(Items listed in a dataset)
#####

Organism: Saccharomyces cerevisiae S288C
Source: Gene Ontology annotations
Aspect: biological process
Evidence codes: IEA electronic annotation

Genes annotated directly: involved in, IEA (7):
ATG22, AVT2, AVT3, AVT4, ERS1, MUP1, MUP3

Further genes annotated to more specific terms (20):
HIP1 AVT7 VBA5 YPQ1 YPQ2 YCT1 VSB1 BAP2 ODC2 YMC2 AGC1 CAN1 YHC3 AVT1 AVT6 ORT1 AVT5 RTC2 ODC1 YMC1

GO term: L-alpha-amino acid transmembrane transport
The directed movement of L-alpha-amino acid across a membrane by means of some agent such as a transporter or a pore.
Identifier: GO:1902475
Parent terms: is a amino acid transmembrane transport; is a L-amino acid transport; is a carboxylic acid transmembrane transport
Child terms with annotated genes: L-glutamate transmembrane transport (6); L-aspartate transmembrane transport (4); L-histidine transmembrane transport (6); L-ornithine transmembrane transport (3); L-lysine transmembrane transport (6); L-cysteine transmembrane transport (1); L-leucine import across plasma membrane (1); L-arginine transmembrane transport (7)
# rRNA (guanosine-2'-O-ribose)-methyltransferase activity

Organism: Rattus norvegicus
Source: Gene Ontology annotations
Aspect: molecular function
Evidence codes: IEA electronic annotation; ISO sequence orthology

Catalysis of the reaction: S-adenosyl-L-methionine + rRNA = S-adenosyl-L-homocysteine + rRNA containing 2'-O-methylguanosine.

Genes annotated directly (2):
- Mrm1 (mitochondrial rRNA methyltransferase 1): enables, IEA; ISO
- Mrm3 (mitochondrial rRNA methyltransferase 3): enables, IEA; ISO

Identifier: GO:0070039
Synonyms: rRNA (guanosine-2'-O-)-methyltransferase activity
Parent terms: is a rRNA (guanine) methyltransferase activity; is a RNA 2'-O-methyltransferase activity
- LNPEP: PMID 24068464, 22488522, 23745690, 24239554, 20071031, 24242287
- LTF: PMID 23164231, 20958043, 20518274, 21088870, 21335989, 24368211
- LYZ (lysozyme): PMID 21729718, 21373684, 19899791, 22103271, 22765939, 22324807
- MAOB: PMID 22582304, 22186668, 24438014, 24134856, 22922052, 23365611
- MAPK3: PMID 21123435, 24750014, 24398477, 21526341, 21526341, 20943719
- MPO: PMID 20306316, 22383280, 24122664, 23921235, 20070371, 20008535
- MTG1: PMID 23824192, 21671905, 23570417, 22726655, 20348441, 19633819
- MTOR: PMID 20636819, 24142923, 24585383, 23993986, 22043449, 24424027
- MTR: PMID 24771535, 21547392, 20819008, 20225292, 24368858, 24242357
- NDOR1: PMID 24916964, 21901842, 24639345, 23562375, 22634870, 23806621
- NDUFA5 (NADH:ubiquinone oxidoreductase subunit A5): PMID 21967217, 22695604, 20941003, 21491519, 23428201, 23748699
- NELFCD: PMID 20427394, 22707953, 23580425, 23922504, 22535959, 21744051
- NONO: PMID 20552687, 22345441, 24887548, 21270823, 24857403, 24857403
- NPHS1: PMID 20304917, 24138118, 22217259, 20654682, 21858349, 20722420
- NSG1: PMID 22591064, 23818057, 23121382, 22349835, 24659141, 23981041
- OPTN: PMID 20363638, 21141907, 24376740, 20507120, 24519939, 23668882
- OXA1L: PMID 20024976, 24064593, 23208105, 22647400, 21978381, 23968994
- PAH: PMID 20556201, 23339306, 20887755, 22112818, 20492352, 24936877
- PDXP: PMID 21161522, 20538062, 24888348, 20937239, 20609901, 22663767
- PGAP1: PMID 21937766, 24831517, 20435366, 22366648, 24313001
- PHETA1: PMID 20363283, 22001407, 24391996, 23794341, 20434319, 20654682
- PITX1: PMID 22507327, 21782316, 21556779, 21292009, 21328391, 23046794
- PLAU: PMID 20107080, 19732942, 23848154, 23848154, 23848154, 19926968
- PLXNA3: PMID 23922499, 20093856, 21822580, 23712944, 24325253
- POLD4 (DNA polymerase delta 4, accessory subunit): PMID 20439425, 20439431, 21918508, 22069308, 21576329, 23478633
- POMC: PMID 20837564, 20837564, 20692277, 21564163, 21071098, 20737929
- PON2: PMID 23376056, 24360750, 24360750, 23159884, 19962972, 19962972
- POTEF: PMID 24070253, 20469598, 19946124, 24211213, 24211213, 24211213
- PR@: PMID 23256156, 22104208, 23817898, 20535011, 19889767
- PRDX2: PMID 22480824, 24845181, 21658392, 21683691, 23555803, 19913031
- PRF1: PMID 21658975, 21296830, 21502531, 23795941, 24417976, 21642007
- PRL: PMID 21448116, 23928221, 20384451, 20305606, 18487257, 20507554
- PRSS3: PMID 21353394, 21138252, 20541985, 22807329, 23646357, 24084479
- PSMA7: PMID 21397498, 20348259, 24692239, 20206015, 23307609
- PVALB: PMID 21863851, 23891794, 24285470, 20047308, 23947814, 23851176
- QPRT: PMID 24038671, 22032336, 22084601, 21982155, 23548271, 21036897
- RASGRF1: PMID 22722711, 21517092, 21948080, 22661716, 24424027, 23232072
- RHO: PMID 22780878, 24435811, 24816946, 23559407, 22612707, 21446919
- RHOD: PMID 20441759, 21401124, 23570417, 24447185, 24505031, 21398289
- ROS1: PMID 21680231, 21254311, 20858537, 21352963, 23201302, 20455213
- RPS19: PMID 20454890, 23124849, 20606162, 20606162, 20149823, 21642007
- RUNX2: PMID 23782374, 23782374, 24298808, 22318950, 22318950, 21615226
- RYR1: PMID 22028225, 24635445, 24635445, 22406107, 22406107, 22406107
- S100A1: PMID 24519020, 21628886, 21819405, 20509936, 21501890, 23939750
- SH2D3C: PMID 24435811, 24523205, 22609381, 23853005, 24178831
- SLC22A8: PMID 22389425, 23467467, 23832370, 23832370, 22108572
- SLC25A16 (solute carrier family 25 member 16): PMID 24911290, 24752531, 22503923, 22688818, 22102042, 22427951
- SLC25A20: PMID 23526922, 24635445, 24024544, 22702392, 22001224, 20664913
- SLC30A10: PMID 24599576, 23126564, 23126564, 20035758, 20035758, 22787139
- SLC36A2: PMID 20691150, 20691150, 22711289, 22711289, 21501141, 22339639
- SLC43A2: PMID 22939838, 23775271, 22084600, 21742973, 24056108, 20691150
- SLC6A3: PMID 23027657, 22562805, 22052498, 20006648, 24741050
Organism: Schizosaccharomyces pombe
Source: PomBase single-locus phenotype annotations

Genes whose perturbation gives this phenotype (1):
- clr4 (histone lysine H3-K9 methyltransferase (Suv39) Clr4): clr4delta (deletion, Chromatin immunoprecipitation experiment) PMID:41258116

Phenotype: FYPO:0010028
Identifier: FYPO:0010028
# gap junction

Organism: Rattus norvegicus
Source: Gene Ontology annotations
Aspect: cellular component
Evidence codes: IDA direct assay; IEA electronic annotation; ISO sequence orthology; ISS sequence or structural similarity; TAS traceable author statement

A cell-cell junction composed of pannexins or innexins and connexins, two different families of channel-forming proteins.

Genes annotated directly (23):
- Gjb2 (gap junction protein, beta 2): located in, IDA PMID:12064610; IDA PMID:12123633; IEA; ISO
- Des (desmin): located in, IDA (part of regular ventricular cardiac myocyte) PMID:17673670
- Dbn1 (drebrin 1): located in, ISO
- Gjd2 (gap junction protein, delta 2): located in, TAS PMID:12064624; IDA PMID:16650609; IEA
- Ybx3 (Y box binding protein 3): located in, IDA PMID:16650609
- Tjp1 (tight junction protein 1): located in, IDA PMID:29021339; IEA
- Gja10 (gap junction protein, alpha 10): located in, IEA; ISO
- Panx1 (Pannexin 1): located in, ISS; IEA; ISO
- Gjd3 (gap junction protein, delta 3): located in, IEA; ISO
- Ccn3 (cellular communication network factor 3): located in, IDA PMID:15213231; IEA; ISO
- Gja1 (gap junction protein, alpha 1): located in, IDA PMID:15048573; IDA PMID:15709751; IDA PMID:16565306; IDA PMID:16731531; 4 more
- Sgsm3 (small G protein signaling modulator 3): located in, ISO
- Gjb1 (gap junction protein, beta 1): located in, IDA PMID:12119284; IEA; ISO
- Calb2 (calbindin 2): located in, ISO
- Gja3 (gap junction protein, alpha 3): located in, IDA PMID:1659572; IEA; ISO
- Skp1 (S-phase kinase-associated protein 1): located in, IDA PMID:12117534
- Gjb6 (gap junction protein, beta 6): located in, IDA PMID:10197766; IDA PMID:12064610; IEA; ISO
- Gja5 (gap junction protein, alpha 5): located in, IEA; ISO
- Gjc1 (gap junction protein, gamma 1): located in, IDA PMID:11668048; IEA; ISO
- Gjb3 (gap junction protein, beta 3): located in, IDA PMID:12123633; IEA; ISO
- Gja4 (gap junction protein, alpha 4): located in, IDA PMID:10894813; TAS PMID:11978404; IEA
- Gjc2 (gap junction protein, gamma 2): located in, IDA PMID:16203097; IEA; ISO
- Panx3 (pannexin 3): located in, ISS; IEA; ISO

Genes annotated directly: located in, IEA (7):
- Gja6 (gap junction protein, alpha 6)
- Gja8 (gap junction protein, alpha 8)
- Gjb4 (gap junction protein, beta 4)
- Gjb5 (gap junction protein, beta 5)
- Gjc3 (gap junction protein, gamma 3)
- Gjd4 (gap junction protein, delta 4)
- Specc1l (sperm antigen with calponin homology and coiled-coil domains 1-like)

Further genes annotated to more specific terms (1):
Gje1

Identifier: GO:0005921
Synonyms: communicating junction; gap junction macula; gap junction plaque; macula communicans; zonula communicans
Parent terms: is a cell-cell junction
Child terms with annotated genes: connexin complex (20)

#####

WHAT IS NEEDED
Your answer should consist only of the lines from the one with "- Sgsm3 (small" through the last line of the entries above, retyped exactly.

THE COMPLETED TASK
- Sgsm3 (small G protein signaling modulator 3): located in, ISO
- Gjb1 (gap junction protein, beta 1): located in, IDA PMID:12119284; IEA; ISO
- Calb2 (calbindin 2): located in, ISO
- Gja3 (gap junction protein, alpha 3): located in, IDA PMID:1659572; IEA; ISO
- Skp1 (S-phase kinase-associated protein 1): located in, IDA PMID:12117534
- Gjb6 (gap junction protein, beta 6): located in, IDA PMID:10197766; IDA PMID:12064610; IEA; ISO
- Gja5 (gap junction protein, alpha 5): located in, IEA; ISO
- Gjc1 (gap junction protein, gamma 1): located in, IDA PMID:11668048; IEA; ISO
- Gjb3 (gap junction protein, beta 3): located in, IDA PMID:12123633; IEA; ISO
- Gja4 (gap junction protein, alpha 4): located in, IDA PMID:10894813; TAS PMID:11978404; IEA
- Gjc2 (gap junction protein, gamma 2): located in, IDA PMID:16203097; IEA; ISO
- Panx3 (pannexin 3): located in, ISS; IEA; ISO

Genes annotated directly: located in, IEA (7):
- Gja6 (gap junction protein, alpha 6)
- Gja8 (gap junction protein, alpha 8)
- Gjb4 (gap junction protein, beta 4)
- Gjb5 (gap junction protein, beta 5)
- Gjc3 (gap junction protein, gamma 3)
- Gjd4 (gap junction protein, delta 4)
- Specc1l (sperm antigen with calponin homology and coiled-coil domains 1-like)

Further genes annotated to more specific terms (1):
Gje1

Identifier: GO:0005921
Synonyms: communicating junction; gap junction macula; gap junction plaque; macula communicans; zonula communicans
Parent terms: is a cell-cell junction
Child terms with annotated genes: connexin complex (20)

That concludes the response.